▸ **AIM OF THE EXERCISE**: Only these lines of the data below are wanted: the one with "9. Histidinol dehydrogenase, EC 1.1.1.23", the one with "Genes: ttr:Tter_0694", and any lines between them, each repeated exactly.

-- RECORDS SUPPLIED follows --

230658.4 (emmamglass/ProbioticsAndWomensHealth): Histidine metabolism
Organism: Paraeggerthella hongkongensis
13 reactions and 14 genes.
The model file names no subsystems; reactions are grouped by the subsystem or pathway that their identifiers have in BiGG, VMH, KEGG or MetaCyc.

1. Imidazole acetaldehyde:NAD+ oxidoreductase, EC 1.2.1.3
   Imidazole acetaldehyde + H2O + NAD <-> 4-Imidazoleacetate + NADH + 2 H+  (cytosol)
   Genes: gpa:GPA_08070 or gpa:GPA_02080

2. Phosphoribosyladenosine Triphosphate:Pyrophosphate Phosphoribosyltransferase, EC 2.4.2.17
   ATP + PRPP -> PPi + H+ + Phosphoribosyl-ATP  (cytosol)
   Genes: ele:Elen_1078

3. Phosphoribosyl-Atp Pyrophosphatase, EC 3.6.1.31
   Phosphoribosyl-ATP + H2O -> Phosphoribosyl-AMP + PPi + 2 H+  (cytosol)
   Genes: ele:Elen_0716

4. 1-(5-phospho-D-ribosyl)-AMP 1,6-hydrolase, EC 3.5.4.19
   H2O + Phosphoribosyl-AMP <-> phosphoribosylformiminoaicar-phosphate  (cytosol)
   Genes: ele:Elen_1085

5. 1-(5-Phosphoribosyl)-5-[(5-Phosphoribosylamino)Methylideneamino]Imidazole-4-Carboxamide Ketol-Isomerase, EC 5.3.1.16
   phosphoribosylformiminoaicar-phosphate <-> phosphoribulosylformimino-AICAR-phosphate  (cytosol)
   Genes: ele:Elen_1083

6. GLUTAMIDOTRANS-RXN, EC 2.4.2.-, 4.1.3.-, 4.3.2.10
   L-Glutamine + phosphoribulosylformimino-AICAR-phosphate -> L-Glutamate + H+ + D-erythro-imidazol-glycerol-phosphate + AICAR  (cytosol)
   Genes: ele:Elen_1082 or eyy:EGYY_20030

7. 5-Amino-2-oxopentanoate:2-oxoglutarate aminotransferase, EC 2.6.1.9
   imidazole acetol-phosphate + L-Glutamate <-> L-histidinol-phosphate + 2-Oxoglutarate  (cytosol)
   Genes: gpa:GPA_31930

8. HISTIDPHOS-RXN, EC 3.1.3.15
   H2O + L-histidinol-phosphate -> L-Histidinol + Phosphate  (cytosol)
   Genes: ele:Elen_1348

9. Histidinol dehydrogenase, EC 1.1.1.23
   NAD + L-Histidinol <-> NADH + H+ + L-Histidinal  (cytosol)
   Genes: ele:Elen_1079

10. Histidinal dehydrogenase, EC 1.1.1.23
   L-Histidinal + H2O + NAD <-> NADH + 2 H+ + L-Histidine  (cytosol)
   Genes: ele:Elen_1079

11. L-Histidine Carboxy-Lyase (Histamine-Forming), EC 4.1.1.22, 4.1.1.28
   L-Histidine + H+ -> Histamine + CO2  (cytosol)
   Genes: gpa:GPA_07450

12. 5-Formiminotetrahydrofolate:L-glutamate N-formiminotransferase, EC 2.1.2.5
   5-Formiminotetrahydrofolate + L-Glutamate <-> N-Formimino-L-glutamate + Tetrahydrofolate  (cytosol)
   Genes: ttr:Tter_0694

13. D-erythro-1-(Imidazol-4-yl)glycerol 3-phosphate hydro-lyase, EC 4.2.1.19
   D-erythro-imidazol-glycerol-phosphate -> H2O + imidazole acetol-phosphate  (cytosol)
   Genes: ele:Elen_1081

Genes: gpa:GPA_08070, gpa:GPA_02080, gpa:GPA_31930, ele:Elen_1348, gpa:GPA_07450, ele:Elen_0716, ele:Elen_1081, ele:Elen_1079, ele:Elen_1085, ele:Elen_1083, ttr:Tter_0694, ele:Elen_1082, eyy:EGYY_20030, ele:Elen_1078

-- RECORDS SUPPLIED concluded --

▸ **EXERCISE RESULT**:
9. Histidinol dehydrogenase, EC 1.1.1.23
   NAD + L-Histidinol <-> NADH + H+ + L-Histidinal  (cytosol)
   Genes: ele:Elen_1079

10. Histidinal dehydrogenase, EC 1.1.1.23
   L-Histidinal + H2O + NAD <-> NADH + 2 H+ + L-Histidine  (cytosol)
   Genes: ele:Elen_1079

11. L-Histidine Carboxy-Lyase (Histamine-Forming), EC 4.1.1.22, 4.1.1.28
   L-Histidine + H+ -> Histamine + CO2  (cytosol)
   Genes: gpa:GPA_07450

12. 5-Formiminotetrahydrofolate:L-glutamate N-formiminotransferase, EC 2.1.2.5
   5-Formiminotetrahydrofolate + L-Glutamate <-> N-Formimino-L-glutamate + Tetrahydrofolate  (cytosol)
   Genes: ttr:Tter_0694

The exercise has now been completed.